■ **WHAT IS NEEDED**: Restate all of the entries exactly, each line as it stands.

/---

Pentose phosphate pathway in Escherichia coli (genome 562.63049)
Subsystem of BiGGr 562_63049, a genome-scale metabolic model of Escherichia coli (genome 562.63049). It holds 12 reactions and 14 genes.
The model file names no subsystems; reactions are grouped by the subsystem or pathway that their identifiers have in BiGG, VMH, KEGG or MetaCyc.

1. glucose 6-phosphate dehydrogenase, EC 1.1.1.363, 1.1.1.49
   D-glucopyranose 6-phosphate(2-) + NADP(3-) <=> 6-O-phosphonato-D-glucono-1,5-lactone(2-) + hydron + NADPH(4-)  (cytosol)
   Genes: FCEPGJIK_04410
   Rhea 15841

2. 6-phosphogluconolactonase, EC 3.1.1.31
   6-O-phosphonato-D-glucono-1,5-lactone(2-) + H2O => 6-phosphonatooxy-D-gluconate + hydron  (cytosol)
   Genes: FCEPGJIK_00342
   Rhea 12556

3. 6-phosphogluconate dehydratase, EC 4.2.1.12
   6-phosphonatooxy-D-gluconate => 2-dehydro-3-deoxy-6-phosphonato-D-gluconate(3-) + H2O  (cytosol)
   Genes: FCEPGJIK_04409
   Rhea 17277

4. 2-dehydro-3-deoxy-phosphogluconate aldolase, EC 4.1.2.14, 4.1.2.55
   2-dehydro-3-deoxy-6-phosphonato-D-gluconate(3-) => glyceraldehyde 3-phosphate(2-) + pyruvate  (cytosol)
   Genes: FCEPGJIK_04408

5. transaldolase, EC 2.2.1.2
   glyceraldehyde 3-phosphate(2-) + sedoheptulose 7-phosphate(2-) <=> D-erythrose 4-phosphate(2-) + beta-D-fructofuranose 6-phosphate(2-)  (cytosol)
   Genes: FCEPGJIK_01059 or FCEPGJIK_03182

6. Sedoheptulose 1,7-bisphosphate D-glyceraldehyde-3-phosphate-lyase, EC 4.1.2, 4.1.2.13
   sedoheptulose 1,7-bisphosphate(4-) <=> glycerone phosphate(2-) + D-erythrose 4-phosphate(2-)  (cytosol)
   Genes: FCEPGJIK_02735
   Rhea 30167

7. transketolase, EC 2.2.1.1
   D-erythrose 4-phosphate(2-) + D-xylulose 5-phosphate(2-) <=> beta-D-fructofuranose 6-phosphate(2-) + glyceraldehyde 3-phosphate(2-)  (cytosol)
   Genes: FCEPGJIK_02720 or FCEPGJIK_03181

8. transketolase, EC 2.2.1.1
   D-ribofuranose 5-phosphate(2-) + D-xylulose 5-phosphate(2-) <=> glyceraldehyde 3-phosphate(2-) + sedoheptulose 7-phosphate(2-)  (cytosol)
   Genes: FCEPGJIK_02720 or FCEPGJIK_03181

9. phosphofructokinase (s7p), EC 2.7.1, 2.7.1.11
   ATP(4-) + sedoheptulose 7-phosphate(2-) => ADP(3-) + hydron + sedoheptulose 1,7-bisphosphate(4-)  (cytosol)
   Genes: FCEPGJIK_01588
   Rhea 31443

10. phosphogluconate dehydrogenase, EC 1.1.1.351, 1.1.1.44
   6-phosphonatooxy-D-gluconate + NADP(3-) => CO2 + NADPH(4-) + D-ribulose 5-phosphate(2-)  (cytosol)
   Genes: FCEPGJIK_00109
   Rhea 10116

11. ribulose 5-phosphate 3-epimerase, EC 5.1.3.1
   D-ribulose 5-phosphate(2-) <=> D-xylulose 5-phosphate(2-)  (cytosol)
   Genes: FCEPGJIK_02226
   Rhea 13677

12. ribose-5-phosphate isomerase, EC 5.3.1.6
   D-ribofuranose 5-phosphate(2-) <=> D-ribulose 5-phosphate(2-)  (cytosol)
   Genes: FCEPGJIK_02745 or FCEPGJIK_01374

\---

■ **REPLY**:
Pentose phosphate pathway in Escherichia coli (genome 562.63049)
Subsystem of BiGGr 562_63049, a genome-scale metabolic model of Escherichia coli (genome 562.63049). It holds 12 reactions and 14 genes.
The model file names no subsystems; reactions are grouped by the subsystem or pathway that their identifiers have in BiGG, VMH, KEGG or MetaCyc.

1. glucose 6-phosphate dehydrogenase, EC 1.1.1.363, 1.1.1.49
   D-glucopyranose 6-phosphate(2-) + NADP(3-) <=> 6-O-phosphonato-D-glucono-1,5-lactone(2-) + hydron + NADPH(4-)  (cytosol)
   Genes: FCEPGJIK_04410
   Rhea 15841

2. 6-phosphogluconolactonase, EC 3.1.1.31
   6-O-phosphonato-D-glucono-1,5-lactone(2-) + H2O => 6-phosphonatooxy-D-gluconate + hydron  (cytosol)
   Genes: FCEPGJIK_00342
   Rhea 12556

3. 6-phosphogluconate dehydratase, EC 4.2.1.12
   6-phosphonatooxy-D-gluconate => 2-dehydro-3-deoxy-6-phosphonato-D-gluconate(3-) + H2O  (cytosol)
   Genes: FCEPGJIK_04409
   Rhea 17277

4. 2-dehydro-3-deoxy-phosphogluconate aldolase, EC 4.1.2.14, 4.1.2.55
   2-dehydro-3-deoxy-6-phosphonato-D-gluconate(3-) => glyceraldehyde 3-phosphate(2-) + pyruvate  (cytosol)
   Genes: FCEPGJIK_04408

5. transaldolase, EC 2.2.1.2
   glyceraldehyde 3-phosphate(2-) + sedoheptulose 7-phosphate(2-) <=> D-erythrose 4-phosphate(2-) + beta-D-fructofuranose 6-phosphate(2-)  (cytosol)
   Genes: FCEPGJIK_01059 or FCEPGJIK_03182

6. Sedoheptulose 1,7-bisphosphate D-glyceraldehyde-3-phosphate-lyase, EC 4.1.2, 4.1.2.13
   sedoheptulose 1,7-bisphosphate(4-) <=> glycerone phosphate(2-) + D-erythrose 4-phosphate(2-)  (cytosol)
   Genes: FCEPGJIK_02735
   Rhea 30167

7. transketolase, EC 2.2.1.1
   D-erythrose 4-phosphate(2-) + D-xylulose 5-phosphate(2-) <=> beta-D-fructofuranose 6-phosphate(2-) + glyceraldehyde 3-phosphate(2-)  (cytosol)
   Genes: FCEPGJIK_02720 or FCEPGJIK_03181

8. transketolase, EC 2.2.1.1
   D-ribofuranose 5-phosphate(2-) + D-xylulose 5-phosphate(2-) <=> glyceraldehyde 3-phosphate(2-) + sedoheptulose 7-phosphate(2-)  (cytosol)
   Genes: FCEPGJIK_02720 or FCEPGJIK_03181

9. phosphofructokinase (s7p), EC 2.7.1, 2.7.1.11
   ATP(4-) + sedoheptulose 7-phosphate(2-) => ADP(3-) + hydron + sedoheptulose 1,7-bisphosphate(4-)  (cytosol)
   Genes: FCEPGJIK_01588
   Rhea 31443

10. phosphogluconate dehydrogenase, EC 1.1.1.351, 1.1.1.44
   6-phosphonatooxy-D-gluconate + NADP(3-) => CO2 + NADPH(4-) + D-ribulose 5-phosphate(2-)  (cytosol)
   Genes: FCEPGJIK_00109
   Rhea 10116

11. ribulose 5-phosphate 3-epimerase, EC 5.1.3.1
   D-ribulose 5-phosphate(2-) <=> D-xylulose 5-phosphate(2-)  (cytosol)
   Genes: FCEPGJIK_02226
   Rhea 13677

12. ribose-5-phosphate isomerase, EC 5.3.1.6
   D-ribofuranose 5-phosphate(2-) <=> D-ribulose 5-phosphate(2-)  (cytosol)
   Genes: FCEPGJIK_02745 or FCEPGJIK_01374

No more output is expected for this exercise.